## [Given data]
####

lipoate biosynthesis and incorporation I

Organism: Capsicum annuum
Source: CannuumCyc enzyme list, placed on PMN pathways by enzyme name (computationally predicted pathway/genome database)

Identifier: PWY0-501
Pathway class: Lipoate Biosynthesis and Salvage
Linked pathways: an octanoyl-[acp] -> palmitate biosynthesis II (bacteria and plants); an octanoyl-[acp] -> palmitate biosynthesis II (bacteria and plants)
Evidence in the reference record: experimental

Summary (from the reference record of this pathway):
In Arabidopsis, elements of the pathway for lipoate biosynthesis appear to be present in both chloroplasts and mitochondria [PMID 12062419]. Lipoate synthase is found in both of these organelles [PMID 9808738, 12062419]. There is also evidence that octanoyl-ACP is produced in spinach [PMID 1988450] and pea [PMID 10671542].

Reaction steps:
1. an octanoyl-[acp] + a [lipoyl-carrier protein]-L-lysine => a [lipoyl-carrier protein] N6-octanoyl-L-lysine + a soluble [acyl-carrier protein] + H+ (EC 2.3.1.181; RXN0-947)
   enzyme: octanoyl transferase, encoded by CA01g05290, CA04g19800
2. 2 S-adenosyl-L-methionine + a [lipoyl-carrier protein] N6-octanoyl-L-lysine + an [Fe-S] cluster scaffold protein carrying a [4Fe-4S]+2 cluster + 6 H+ + 2 reduced ferredoxin [iron-sulfur] cluster => a [lipoyl-carrier protein]-N6-[(R)-dihydrolipoyl]-L-lysine + 2 5'-deoxyadenosine + 2 L-methionine + an [Fe-S] cluster scaffold protein + 2 S2- + 4 Fe2+ + 2 oxidized ferredoxin [iron-sulfur] cluster (EC 2.8.1.8; RXN0-949)
   enzyme: lipoyl synthase, encoded by CA12g21610, CA07g13360

Genes (4): CA01g05290, CA04g19800, CA12g21610, CA07g13360
70. Fatty-acid-CoA thioesterase (hexadecenoate)
   H2O + Hexadecenoyl-CoA (n-C16:1CoA) => CoA + H+ + Hexadecenoate (n-C16:1)  (cytosol)
   Genes: WP_007201121.1

71. Fatty-acid-CoA ligase (octadecanoate transport via vectoral Co-A coupling)
   ATP [cytosol] + CoA [cytosol] + H+ [periplasm] + Octadecanoate (n-C18:0) [periplasm] => AMP [cytosol] + H+ [cytosol] + Diphosphate [cytosol] + Stearoyl-CoA (n-C18:0CoA) [cytosol]
   Genes: WP_007200638.1 or WP_007202219.1

72. Fatty-acid-CoA thioesterase (octadecanoate), EC 3.1.2.2
   H2O + Stearoyl-CoA (n-C18:0CoA) => CoA + H+ + Octadecanoate (n-C18:0)  (cytosol)

73. Fatty-acid-CoA ligase (octadecenoate transport via vectoral Co-A coupling)
   ATP [cytosol] + CoA [cytosol] + H+ [periplasm] + Octadecenoate (n-C18:1) [periplasm] => AMP [cytosol] + H+ [cytosol] + Octadecenoyl-CoA (n-C18:1CoA) [cytosol] + Diphosphate [cytosol]
   Genes: WP_007200638.1 or WP_007202219.1

74. Fatty-acid-CoA thioesterase (octadecenoate)
   H2O + Octadecenoyl-CoA (n-C18:1CoA) => CoA + H+ + Octadecenoate (n-C18:1)  (cytosol)

75. Fatty-acid-CoA ligase (hexanoate transport via vectoral Co-A coupling)
   ATP [cytosol] + CoA [cytosol] + H+ [periplasm] + Hexanoate (n-C6:0) [periplasm] => AMP [cytosol] + H+ [cytosol] + Hexanoyl-CoA (n-C6:0CoA) [cytosol] + Diphosphate [cytosol]
   Genes: WP_007200638.1 or WP_007202219.1

76. Fatty-acid-CoA ligase (octanoate transport via vectoral Co-A coupling)
   ATP [cytosol] + CoA [cytosol] + H+ [periplasm] + Octanoate (n-C8:0) [periplasm] => AMP [cytosol] + H+ [cytosol] + Octanoyl-CoA (n-C8:0CoA) [cytosol] + Diphosphate [cytosol]
   Genes: WP_007200638.1 or WP_007202219.1

77. Fatty-acid-CoA thioesterase (octanoate)
   H2O + Octanoyl-CoA (n-C8:0CoA) => CoA + H+ + Octanoate (n-C8:0)  (cytosol)

78. Glucosamine-1-phosphate N-acetyltransferase, EC 2.3.1.157
   Acetyl-CoA + D-Glucosamine 1-phosphate => N-Acetyl-D-glucosamine 1-phosphate + CoA + H+  (cytosol)
   Genes: WP_007203418.1

79. UDP-N-acetylglucosamine diphosphorylase, EC 2.7.7.23
   N-Acetyl-D-glucosamine 1-phosphate + H+ + UTP => Diphosphate + UDP-N-acetyl-D-glucosamine  (cytosol)
   Genes: WP_007203418.1

80. UDP-N-acetylglucosamine 1-carboxyvinyltransferase, EC 2.5.1.7
   Phosphoenolpyruvate + UDP-N-acetyl-D-glucosamine => Phosphate + UDP-N-acetyl-3-O-(1-carboxyvinyl)-D-glucosamine  (cytosol)
   Genes: WP_007203586.1 or WP_007203783.1

81. UDP-N-acetylenolpyruvoylglucosamine reductase, EC 1.3.1.98
   H+ + NADPH + UDP-N-acetyl-3-O-(1-carboxyvinyl)-D-glucosamine => NADP+ + UDP-N-acetylmuramate  (cytosol)
   Genes: WP_007202456.1

82. UDP-N-acetylmuramoyl-L-alanine synthetase, EC 6.3.2.8
   L-Alanine + ATP + UDP-N-acetylmuramate => ADP + H+ + Phosphate + UDP-N-acetylmuramoyl-L-alanine  (cytosol)
   Genes: WP_007202015.1

83. UDP-N-acetylmuramoyl-L-alanyl-D-glutamate synthetase, EC 6.3.2.9
   ATP + D-Glutamate + UDP-N-acetylmuramoyl-L-alanine => ADP + H+ + Phosphate + UDP-N-acetylmuramoyl-L-alanyl-D-glutamate  (cytosol)
   Genes: WP_007202453.1

84. UDP-N-acetylmuramoyl-L-alanyl-D-glutamyl-meso-2,6-diaminopimelate synthetase, EC 6.3.2.13
   Meso-2,6-Diaminoheptanedioate + ATP + UDP-N-acetylmuramoyl-L-alanyl-D-glutamate => ADP + H+ + Phosphate + UDP-N-acetylmuramoyl-L-alanyl-D-gamma-glutamyl-meso-2,6-diaminopimelate  (cytosol)
   Genes: WP_007202450.1

85. Alpha-D-glucose cytidylyltransferase, EC 2.7.7.33
   CTP + D-Glucose 1-phosphate + H+ <=> Diphosphate + CDP-glucose  (cytosol)
   Genes: WP_007203053.1

86. CDP glucose 4 6 dehydratase, EC 4.2.1.45
   CDP-glucose => H2O + CDP-4-dehydro-6-deoxy-D-glucose  (cytosol)

87. CDP 4 dehydro 6 deoxyglucose reductase
   H+ + NADH + CDP-4-dehydro-6-deoxy-D-glucose => H2O + NAD+ + CDP-4-dehydro-3-6-dideoxy-D-glucose  (cytosol)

####

## [Problem]
Your response must contain the complete listing, copied without deviation.

## [Problem solution]
lipoate biosynthesis and incorporation I

Organism: Capsicum annuum
Source: CannuumCyc enzyme list, placed on PMN pathways by enzyme name (computationally predicted pathway/genome database)

Identifier: PWY0-501
Pathway class: Lipoate Biosynthesis and Salvage
Linked pathways: an octanoyl-[acp] -> palmitate biosynthesis II (bacteria and plants); an octanoyl-[acp] -> palmitate biosynthesis II (bacteria and plants)
Evidence in the reference record: experimental

Summary (from the reference record of this pathway):
In Arabidopsis, elements of the pathway for lipoate biosynthesis appear to be present in both chloroplasts and mitochondria [PMID 12062419]. Lipoate synthase is found in both of these organelles [PMID 9808738, 12062419]. There is also evidence that octanoyl-ACP is produced in spinach [PMID 1988450] and pea [PMID 10671542].

Reaction steps:
1. an octanoyl-[acp] + a [lipoyl-carrier protein]-L-lysine => a [lipoyl-carrier protein] N6-octanoyl-L-lysine + a soluble [acyl-carrier protein] + H+ (EC 2.3.1.181; RXN0-947)
   enzyme: octanoyl transferase, encoded by CA01g05290, CA04g19800
2. 2 S-adenosyl-L-methionine + a [lipoyl-carrier protein] N6-octanoyl-L-lysine + an [Fe-S] cluster scaffold protein carrying a [4Fe-4S]+2 cluster + 6 H+ + 2 reduced ferredoxin [iron-sulfur] cluster => a [lipoyl-carrier protein]-N6-[(R)-dihydrolipoyl]-L-lysine + 2 5'-deoxyadenosine + 2 L-methionine + an [Fe-S] cluster scaffold protein + 2 S2- + 4 Fe2+ + 2 oxidized ferredoxin [iron-sulfur] cluster (EC 2.8.1.8; RXN0-949)
   enzyme: lipoyl synthase, encoded by CA12g21610, CA07g13360

Genes (4): CA01g05290, CA04g19800, CA12g21610, CA07g13360
70. Fatty-acid-CoA thioesterase (hexadecenoate)
   H2O + Hexadecenoyl-CoA (n-C16:1CoA) => CoA + H+ + Hexadecenoate (n-C16:1)  (cytosol)
   Genes: WP_007201121.1

71. Fatty-acid-CoA ligase (octadecanoate transport via vectoral Co-A coupling)
   ATP [cytosol] + CoA [cytosol] + H+ [periplasm] + Octadecanoate (n-C18:0) [periplasm] => AMP [cytosol] + H+ [cytosol] + Diphosphate [cytosol] + Stearoyl-CoA (n-C18:0CoA) [cytosol]
   Genes: WP_007200638.1 or WP_007202219.1

72. Fatty-acid-CoA thioesterase (octadecanoate), EC 3.1.2.2
   H2O + Stearoyl-CoA (n-C18:0CoA) => CoA + H+ + Octadecanoate (n-C18:0)  (cytosol)

73. Fatty-acid-CoA ligase (octadecenoate transport via vectoral Co-A coupling)
   ATP [cytosol] + CoA [cytosol] + H+ [periplasm] + Octadecenoate (n-C18:1) [periplasm] => AMP [cytosol] + H+ [cytosol] + Octadecenoyl-CoA (n-C18:1CoA) [cytosol] + Diphosphate [cytosol]
   Genes: WP_007200638.1 or WP_007202219.1

74. Fatty-acid-CoA thioesterase (octadecenoate)
   H2O + Octadecenoyl-CoA (n-C18:1CoA) => CoA + H+ + Octadecenoate (n-C18:1)  (cytosol)

75. Fatty-acid-CoA ligase (hexanoate transport via vectoral Co-A coupling)
   ATP [cytosol] + CoA [cytosol] + H+ [periplasm] + Hexanoate (n-C6:0) [periplasm] => AMP [cytosol] + H+ [cytosol] + Hexanoyl-CoA (n-C6:0CoA) [cytosol] + Diphosphate [cytosol]
   Genes: WP_007200638.1 or WP_007202219.1

76. Fatty-acid-CoA ligase (octanoate transport via vectoral Co-A coupling)
   ATP [cytosol] + CoA [cytosol] + H+ [periplasm] + Octanoate (n-C8:0) [periplasm] => AMP [cytosol] + H+ [cytosol] + Octanoyl-CoA (n-C8:0CoA) [cytosol] + Diphosphate [cytosol]
   Genes: WP_007200638.1 or WP_007202219.1

77. Fatty-acid-CoA thioesterase (octanoate)
   H2O + Octanoyl-CoA (n-C8:0CoA) => CoA + H+ + Octanoate (n-C8:0)  (cytosol)

78. Glucosamine-1-phosphate N-acetyltransferase, EC 2.3.1.157
   Acetyl-CoA + D-Glucosamine 1-phosphate => N-Acetyl-D-glucosamine 1-phosphate + CoA + H+  (cytosol)
   Genes: WP_007203418.1

79. UDP-N-acetylglucosamine diphosphorylase, EC 2.7.7.23
   N-Acetyl-D-glucosamine 1-phosphate + H+ + UTP => Diphosphate + UDP-N-acetyl-D-glucosamine  (cytosol)
   Genes: WP_007203418.1

80. UDP-N-acetylglucosamine 1-carboxyvinyltransferase, EC 2.5.1.7
   Phosphoenolpyruvate + UDP-N-acetyl-D-glucosamine => Phosphate + UDP-N-acetyl-3-O-(1-carboxyvinyl)-D-glucosamine  (cytosol)
   Genes: WP_007203586.1 or WP_007203783.1

81. UDP-N-acetylenolpyruvoylglucosamine reductase, EC 1.3.1.98
   H+ + NADPH + UDP-N-acetyl-3-O-(1-carboxyvinyl)-D-glucosamine => NADP+ + UDP-N-acetylmuramate  (cytosol)
   Genes: WP_007202456.1

82. UDP-N-acetylmuramoyl-L-alanine synthetase, EC 6.3.2.8
   L-Alanine + ATP + UDP-N-acetylmuramate => ADP + H+ + Phosphate + UDP-N-acetylmuramoyl-L-alanine  (cytosol)
   Genes: WP_007202015.1

83. UDP-N-acetylmuramoyl-L-alanyl-D-glutamate synthetase, EC 6.3.2.9
   ATP + D-Glutamate + UDP-N-acetylmuramoyl-L-alanine => ADP + H+ + Phosphate + UDP-N-acetylmuramoyl-L-alanyl-D-glutamate  (cytosol)
   Genes: WP_007202453.1

84. UDP-N-acetylmuramoyl-L-alanyl-D-glutamyl-meso-2,6-diaminopimelate synthetase, EC 6.3.2.13
   Meso-2,6-Diaminoheptanedioate + ATP + UDP-N-acetylmuramoyl-L-alanyl-D-glutamate => ADP + H+ + Phosphate + UDP-N-acetylmuramoyl-L-alanyl-D-gamma-glutamyl-meso-2,6-diaminopimelate  (cytosol)
   Genes: WP_007202450.1

85. Alpha-D-glucose cytidylyltransferase, EC 2.7.7.33
   CTP + D-Glucose 1-phosphate + H+ <=> Diphosphate + CDP-glucose  (cytosol)
   Genes: WP_007203053.1

86. CDP glucose 4 6 dehydratase, EC 4.2.1.45
   CDP-glucose => H2O + CDP-4-dehydro-6-deoxy-D-glucose  (cytosol)

87. CDP 4 dehydro 6 deoxyglucose reductase
   H+ + NADH + CDP-4-dehydro-6-deoxy-D-glucose => H2O + NAD+ + CDP-4-dehydro-3-6-dideoxy-D-glucose  (cytosol)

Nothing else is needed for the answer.